Thursday, December 8, 2016
The Future Is Hanging Around Here Someplace ~
Let's establish this right off the bat -- I'm the world's worst prognosticator. Nostradamus I'm not. All the cocky predictions I made in my youth, about anything, have all been wildly off. When I first encountered personal computers, for example, I figured they might be useful in helping me organize my baseball card collection. How could I have seen they'd replace my darkroom, and that I'd be perfectly cool with that? And I'm sure it's not just me: where are the flying cars we were promised? So when I opened my laptop the other day and read the exciting headline The Future Of Photography, well boy howdy, was I curious to find out or what?
Turns out that particular story was actually an ad for iPhone lenses (one of which I already own, it seems) so I was somewhat miffed at not being transported to a new dimension. But it got me interested in stirring the tea leaves, so I poured some more coffee and headed into the unknown: what, dear Google, is the future of photography? I was not disappointed.
Undreamed-of new products and techniques, software and hardware, were on display for me to digest, but I wasn't really interested in all that. What caught my eye were the articles about new ways of seeing, and different ways to reflect upon reality that photography may offer us. These are truly revolutionary ideas. We've gotten into the habit of allowing photographs to mean something real to us when in fact they are contrivances, the artifacts created when we use technology to make an image. As we move into the future (at light speed, by the way) the totality of photography's ever-changing syntax will be overwhelming, but I bet we'll hardly notice. Our acceptance of what is real will adapt right along with it.
James Burke, one of the world's most influential science historians, wrote in his 1978 book Connections that not only do we not know the future, we can't know the future. The progression of time is non-linear: things that happen now effect the things that will happen later, and the process is utterly random. But I take heart in this. Nothing is pre-ordained; no outcome is inevitable. That's exciting stuff, even -- especially -- for a photographer in the digital age. One of those articles suggested we'll make up new rules as we go along, but I say, Rules? We don't need no stinkin' rules. Do we?
So what the heck, here's my stab at it: with every new piece of software, every new app, every new device (my iPhone and I are staring at each other across the room) we'll take image-making across uncharted borders, and define reality anew at every step.
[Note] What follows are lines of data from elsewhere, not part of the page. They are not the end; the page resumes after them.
MBD6 (methyl-CpG binding domain protein 6)
Homo sapiens, ChEA3 tissue library, heart

Content: genes co-expressed with the factor in samples of this tissue

Co-expressed genes (300):
ATN1 PRR14 TJAP1 TBC1D13 BICRA LRCH4 PPIL2 RANBP10 GSK3A CPSF7 TMEM94 KMT2B CLASRP INPP5E MAP2K7 SETD1A MLLT1 SYVN1 PTPN23 ATP6V0C ARHGAP1 HNRNPUL2 CCDC97 PAF1 ANAPC2
ARAF STARD3 SLC35A4 TMEM198B LENG8 CHERP REXO1 INTS11 CAPNS1 BAP1 INO80E NPEPL1 SMPD4 AGPAT1 AUP1 GDI1 TMEM222 SH2B1 TBC1D17 TAF1C ACTR1B TESK1 CTDSP1 FHIP1B DMAP1
CAPZB MED15 TCEA2 POLL RNF167 FBRSL1 ZNF362 COQ4 CRTC1 RXRB GIGYF1 MBD1 FAM193B ARHGEF1 CSNK1D GIT1 ZNF276 FAM229A COASY RAB11B RING1 PIAS3 SCAF1 SZRD1 TMEM175
STRADA FAM234A FIZ1 ZC3H3 TMEM8B MED24 PCGF2 ACAP3 GORASP1 MED25 TAB1 VAMP2 INPPL1 RAB7A ASCC2 CNOT3 INTS15 GLYR1 ATP6AP1 ZDHHC8 RNF31 NKIRAS2 NDOR1 PCIF1 DPH7
MARK2 ERF AGAP3 IFFO1 ZBTB48 MGRN1 TNPO2 FAM50A ZNF580 TECR CLK2 BANF1 STX16 RTL8A PPDPF CIC LCAT NAXD CXXC1 GRIPAP1 CLPTM1 RFX1 DENND4B PACS2 VPS39
VPS28 RELA RAB5B PGAP3 HDAC7 DTX3 ZNF213 JUP OXA1L RAB11FIP3 ARF1 HEXD RGL2 USP20 UCK1 TTC31 ARHGEF17 ERAL1 SCAMP2 UBTF GPS1 MANBAL UCKL1 ADIPOR2 TBC1D10B
CDK11B SIN3B SRF YJU2B CTBP1 ZFTRAF1 PQBP1 MRPL43 ZFPL1 ANO8 DXO PACSIN2 MAPK8IP3 C11orf68 ZNF777 NELFCD PXN ARRDC1 KLHDC4 ACTR1A RAI1 CDC37 PPOX ASPSCR1 B4GALT3
PRKD2 CCDC22 CENPT TATDN2 KAT2A DDX51 TEAD3 PLXNB1 ATG4B TYK2 MAPK3 TMEM63B COPS6 ZNF76 SGTA ASIC3 RABL6 TPD52L2 SGSM3 RAB40C URM1 UBL7 UNK HDAC10 ZFAND2B
PRR12 MT-CO1 PSMC5 WASH2P TMEM86B RRAGA FOXP4 SPPL3 TUBG2 GLI4 DYNLRB1 GNB2 LSM14B ULK3 PHF2 BAG6 IGHMBP2 PILRB EVL POM121 SLC2A4RG OSBPL7 SAT2 CDK5RAP3 RANBP3
SF1 TNFRSF25 CCDC154 WRAP73 USP4 PIGT CHKB MAP2K2 ZER1 PACS1 MTHFSD GAK PHF1 USF2 ATP5MC2 SPATA2 AP2A2 TRIM3 CDIP1 AGER UBALD1 TRAPPC14 RAPGEFL1 ARHGAP23 RTL8C
ZNF865 DNAJC11 PFDN1 DPM2 MRFAP1 RALGDS CTDSP2 VPS26B WDR83OS TRMT2A COMMD7 RHOT2 TECPR1 PRPF40B NELFB LDB1 LTB4R KDM6B MPND CMTR1 ARAP3 TAF4 HECTD3 SNAPC4 SRP68
NFYC TAFAZZIN STK11IP MT-CO2 SCAMP3 CDIPT PTOV1 BLCAP NPDC1 STX4 DCTN3 EXOC3 SLC25A28 APH1A CLCN7 SELENOO REPIN1 DUS1L RUSF1 SSU72 TOP3B SORBS3 DCAF15 PIP5K1C POLDIP3
1700042G15Rik, Rnf183, Acot11, Cd52, Tmem52, 4931431C16Rik, Shroom3, Myo1h, Serpine1, Sun1, Gm43625, Gm37728, ENSMUSG00000101655, Tead4, Pik3c2g, B3gnt8, Cyp2t4, Fzd4, Gm44778, Gm20797, Eif4ebp1, ENSMUSG00000098109, Gm31816, Bbs4, Gm23034,
Lars2, Ca5b, Tmcc2, Gm25612, Gm37800, A330023F24Rik, Gm37027, ENSMUSG00000037535, Gm47867, ENSMUSG00000090708, Pdxk, Psme4, Gaa, Faap100, Gm47188, ENSMUSG00000088189, Pdlim2, Slc38a4, Rapgef3, Gm49483, Tmt1a, Pdxdc1, 4632428C04Rik, Gm30695, ENSMUSG00000101133,
ENSMUSG00000099735, Mpc1, Clcn7, Gm30571, Rab5a, Gm49970, Prob1, Gm50143, Gm50413, ENSMUSG00000089410, Clic3, Dpp4, Gm29137, Gm30173, Txnip, Pla2g12a, ENSMUSG00000094959, ENSMUSG00000095871, Mir5123, Gm12402, Gm23382, Ubxn10, Sh3bp2, Scfd2, Gm15710,
Gm43413, Ankrd61, Tmem140, ENSMUSG00000107543, Nod1, Eva1a, ENSMUSG00000094026, Egln2, Zfp788, Gm44734, Isg20, Tmc5, Htra1, Tcim, Prdm10, Slc37a4, Tmod3, Acy1, ENSMUSG00000087340, Gm26368, ENSMUSG00000101610, ENSMUSG00000100319, Ugt1a2, Rab17, Gm26616,
ENSMUSG00000099208, Gm47770, Gm33056, Stx7, Gm47392, Ddit4, 1110002J07Rik, Gm26576, 4930543I11Rik, Gm12082, Rapgef6, Serpinf2, Wdr81, Cltc, B4galnt2, 4932435O22Rik, Sphk1, Cyth1, Gm17541, Gm48227, Gm18726, 5830428M24Rik, Sptb, Gm49703, Gm47980,
Gm17111, 4930529N20Rik, ENSMUSG00000114828, ENSMUSG00000113399, Unc5a, Ell2, Fam107a, Gm49303, Or6s1, Ly6f, Gm3454, ENSMUSG00000102028, Smdt1, Wnt7b, Gm49539, Cd47, Btg3, ENSMUSG00000098983, Setd4, Rpl3l, Mcrip2, ENSMUSG00000066170, ENSMUSG00000097714, Arhgap28, Strn,
ENSMUSG00000071036, Gm10556, Svil, Usp14, Slc35a4, Apbb3, Pax8, Phyhd1, Usp20, Defb20, Gm20412, Gm14321, Mrgbp, E2f5, Pear1, Or11i1, Lrit3, Ubxn2b, Gm11935, Gm12610, Mir698, Pafah2, Mir7024, Klf3, ENSMUSG00000107272,
Anapc7, ENSMUSG00000072573, Get4, Gm43800, Adck2, Pex11a, Wdr93, Hsd3b7, Gm45299, Gm19094, Gm45651, Pde4c, Mir7069, Tirap, Bcl9l, Mir7087, Gm37314, ENSMUSG00000065068, Mecp2, Phf8, Gm37909, ENSMUSG00000088973, Gpbar1, A630095N17Rik, ENSMUSG00000104360,
ENSMUSG00000085361, Gm25336, Lhx4, Fmo6, ENSMUSG00000104202, Gm48148, Polr3b, ENSMUSG00000097309, Slc25a3, Gm48657, Gm48903, Helb, Tmed4, ENSMUSG00000049427, ENSMUSG00000086933, Lypd8, Gm12258, Mir6338, Slc13a2, Gm52963, Rprml, Rgs9, Myo15b, Smim5, Sphkos,
Gm47391, ENSMUSG00000103287, Gm25913, Gm2649, ENSMUSG00000113898, Rab15, Foxn3, Ppp1r13b, Eci2, Nxnl2, Gm47583, Erbin, Gm47797, Tmem260, Gm26440, Gm20430, Adam7, Dock9, Lifr, Mir7212, Klf10, Nfam1, Gm9968, Gm49585, ENSMUSG00000095796,
Nxpe3, Urb1, ENSMUSG00000085705, Cyp4f15, Epb41l4aos, Gm23639, Hsd17b4, Nedd4l, Lcn12, Lcn6, Gm13537, ENSMUSG00000109667, Dgkz, Gm13869, Slc28a2, Ncaph, Ism1, ENSMUSG00000085071, Srxn1, Lbp, Tbl1xr1, Gm2979, Skil, ENSMUSG00000106000, ENSMUSG00000102808,
Gask1b, ENSMUSG00000102191, ENSMUSG00000105944, Tmem167b, Mir31, Junos, Gm12795, Lao1, ENSMUSG00000083109, Slc30a2, ENSMUSG00000081136, Mir6399, Camk2n1, Prom1, ENSMUSG00000072962, Tbc1d1, Uchl1, Uchl1os, Nipal1, 2900026A02Rik, ENSMUSG00000081282, Gtf2ird2, Slc7a1, Mios, ENSMUSG00000086922,
Snx10, ENSMUSG00000086946, Ghrhr, Spmip9, Tex261, Gm15737, ENSMUSG00000107558, Timp4, Gm17089, Dera, Etnk1, Folh1, Gm45185, Or55b3, Sbf2, Plekha7, Ifitm2, Gm45717, ENSMUSG00000103394, 2310008N11Rik, Gm45625, Rnaseh2a, Nlrc5, Gm45711, Cmtm1,
Ccsap, Gm48646, Gm47931, ENSMUSG00000110997, Mindy2, Gm10642, Lrrc1, ENSMUSG00000099094, Col6a6, Gpr82, Tspyl2, Slc9a2, Gm37779, Camsap2, Gm19136, Teddm1b, Dnm3, Lyplal1, Gm37272, Cited2, Frk, Gm25613, Adamts14, Txnrd1, Gm19989,
Cradd, Gm48427, ENSMUSG00000093762, Dgka, ENSMUSG00000085772, Leap2, Faxdc2, Gm24887, Ankrd40, Mir7116, Rpl27, Gm11736, Gm25364, Snord1a, Snord1b, ENSMUSG00000086929, Hmga1b, Ifrd1, Gm7008, Mir1938, Gm47431, Gm48585, Serpina16, Gm48444, Gm10790,
Pde4d, Itga2, Tcstv2a, Prkcd, Gm36146, Rps2-ps5, Sorbs3, 1700108F19Rik, Golph3, Retreg1, Gm16137, ENSMUSG00000115576, Zfat, Apol6, Gm24056, Siral2, Gm35853, ENSMUSG00000097896, Msrb1, Rab11fip3, Gm26885, Pknox1, Adamts10, Ubr2, Kcng3,
ENSMUSG00000117611, Dpf2, Gm42067, Gm26046, Pprc1, Abo, F730016J06Rik, ENSMUSG00000088825, Btbd18, Cat, ENSMUSG00000074981, Spred1, Gm14027, Kat14, Pet117, Ywhab, Wfdc6b, Wfdc8, Wfdc11, Gm11468, Uckl1, Chmp4c, ENSMUSG00000105359, ENSMUSG00000102715, Gm15417,
S100a3, Ca14, Chd1l, Arln, 4933405D12Rik, Gm23196, 4930503B20Rik, Baat, Dock7, Rnf11, Mast2, Gm45579, Wasf2, Clic4, Mxra8, Steap4, ENSMUSG00000105068, Slc5a6, Atraid, ENSMUSG00000097640, ENSMUSG00000106205, Gm43793, Anxa3, Arpc3, Atp2a2,
Pitpnm2os2, Pitpnm2os1, Mafk, 2900089D17Rik, Dync1i1, ENSMUSG00000104326, ENSMUSG00000108017, ENSMUSG00000108185, Pde6h, Itpr2, Bsph2, Cyp2b10, ENSMUSG00000101901, Svip, E230029C05Rik, Gm44860, Igsf6, Cln3, Apobr, Gm4275, Or13a19, Mir210, Muc2, Gm45607, Ndufa13,
Yjefn3, ENSMUSG00000110569, Usp38, Il15, Dnajb1, Gm45643, Gm45804, 4930513N10Rik, Gm10280, Gm45776, Gm19212, Nectin1, ENSMUSG00000088028, Gm47596, B930092H01Rik, Gm27220, Mapk6, 4933433G15Rik, Tmod2, Ppp2r3a, Trank1, Pls3, Gm8420, Aox1, Asic4,
Ngef, Neu2, Septin2, Hdlbp, Sept2, Gm37084, Gm37677, Ppp1r12b, Gm26568, Fmo1, Gm16587, ENSMUSG00000093132, Gm8197, Gm47693, Slc60a2a, Cd164, Tektip1, Washc4, Gm37852, Rxylt1, Apof, Gm47540, ENSMUSG00000118486, ENSMUSG00000077524, Gm11982,
Spred2, Gm12243, Rangrf, Gm23219, Gm11513, Nfe2l1, Krt10, Gm11940, Klhl10, Nt5c3b, ENSMUSG00000099193, Stat3, Limd2, ENSMUSG00000075480, Dus1l, Foxk2, Gm48076, Psma6, Plek2, Vsx2, Pgf, Esyt2, Gm48079, ENSMUSG00000114554, ENSMUSG00000114414,
Gm15325, ENSMUSG00000084541, Ndst2, Gm26660, Gm41148, Rnase9, Gm16617, Gm16573, Mir6541, Ptk2b, ENSMUSG00000097927, Tdrd3, Ptger4, Gm49439, Deptor, ENSMUSG00000093387, ENSMUSG00000115332, Gm36738, Maff, Naga, Cers5, Bdh1, Gm15743, Slc15a2, ENSMUSG00000116919,
Gm49780, Zfp948, Mir5125, ENSMUSG00000117050, Gm36199, ENSMUSG00000093323, Pdxk-ps, Cyp4f13, Gnmt, Ticam1, Dus3l, Txndc2, Capn13, Mta3, Spink10, 1810055G02Rik, Gm36608, Zfp91, Lpxn, Gm44505, Gm25611, ENSMUSG00000117990, Xpnpep1, Ablim1, Pdss1,
ENSMUSG00000069136, Ptgds, Gm25541, Gm13421, Nron, Wdr38, ENSMUSG00000085755, Cytip, Pkp4, Baz2b, ENSMUSG00000086546, Hipk3, Eif2ak4, Gchfr, Pla2g4b, Slx4ip, Defb45, Phf20, ENSMUSG00000085274, Atp9a, Mynn, Anxa5, 1810062G17Rik, Mir7009, ENSMUSG00000103502,
ENSMUSG00000087902, Rps3a1, Gm37933, Gm37584, ENSMUSG00000104333, ENSMUSG00000105654, Gm24046, ENSMUSG00000105245, Gm29560, F3, Gm43823, Gm43009, Ostc, ENSMUSG00000106130, Gm33758, Cnr1, Dnai1, Atosb, Pax5, Acnat2, Nipsnap3a, Orm1, Gm11413, Fggy, Podn,
Ccdc30, Foxj3, Frg2f1, Plekhg5, Mir200b, ENSMUSG00000086769, Cdk5, 1700022A21Rik, Tbc1d14, Gm43183, Gm31363, Gm42734, Ephx4, Gm42902, Pde6b, Gm43365, Gm42489, Gm42797, Alkbh2, Mlec, Tmem120b, Ncor2, Asl, Gm43018, ENSMUSG00000106913,
Lrch4, Gm15408, Akr1b10, Inmt, Nup210, Csgalnact2, Atf7ip, Gm44140, Gm22792, Zfp524, Gm44973, Gm17199, ENSMUSG00000099536, Syt3, Rras, ENSMUSG00000109624, Nsmce3, Gm44811, Gm44686, Gm45059, Aen, Gm44815, Abhd2, ENSMUSG00000108387, Sema4b,
Gm45220, Fam168a, Anapc15, Slc68a2, Cdr2, ENSMUSG00000108382, Mrpl23, ENSMUSG00000073778, Lig4, ENSMUSG00000098322, AY761185, Defb2, Defb10, 7420700N18Rik, Dctn6, Ppp1r3b, Zfp866, Gm20422, Tssk6, Ces1d, Kifc3, Cklf, Gm24629, Ilf3, Bbs9,
ENSMUSG00000088605, BC049987, Dmxl2, Tle3, ENSMUSG00000074256, Parp16, ENSMUSG00000109032, Gm37563, Gm38150, Uba7, Spink8, Setd2, ENSMUSG00000104879, Ikbkg, Chmp1b2, Tent5d, ENSMUSG00000081869, ENSMUSG00000103067, ENSMUSG00000086195, Gm29570, Gm28095, Tfap2b, Lipt1, Mrpl30, Gm6621,
Mars2, Gm4208, Ikzf2, Cryba2, Col4a4, Col4a3, ENSMUSG00000099848, 1700067G17Rik, Gm29099, Capn10, Zcchc2, Tmem177, Ccnt2, 2900009J06Rik, Il24, Uchl5, Ro60, Gm29170, Ivns1abp, ENSMUSG00000100954, Dhx9, Gm37184, Gm37073, Chml, Opn3,
Vmn1r1, Gm37069, Gm37849, Gm37929, Atf3, Gm37432, Ptprk, Gm47485, Cep85l, Lims1, Tspan15, Srgn, ENSMUSG00000088674, Snrpd3, Gucd1, Ggt5, ENSMUSG00000112433, Mbd3, Atp8b3, Fzr1, Gm37631, Gm23105, Lrig3, Gm9111, Cdk4,
Lrp1, Mip, Gm11032, Ppp3r1, Fam161a, Vdac1, Hspa4, Irf1, Arf1, Shmt1, Tlcd1, Abcc3, Osbpl7, Gm11574, Mrpl45, Odad4, ENSMUSG00000085360, Gm11649, ENSMUSG00000086902, Mafg, Dcxr, Csnk1d, Narf, Adam17, Gm49586,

The "camera" will become as quaint as the "telephone." Everyone will be able to create an image and then adjust it to conform to their own very individual way of seeing the world. Most will be mundane, but some will blow our socks off. That's largely how it is even right now, so that's really not that daring of a prediction, I guess. But however photography morphs, it will always be startling and unexpected, challenging, troubling, eternally engaging. Its unfamiliarity will be warmly welcoming.
Oh, and robots. Robots will do our dishes.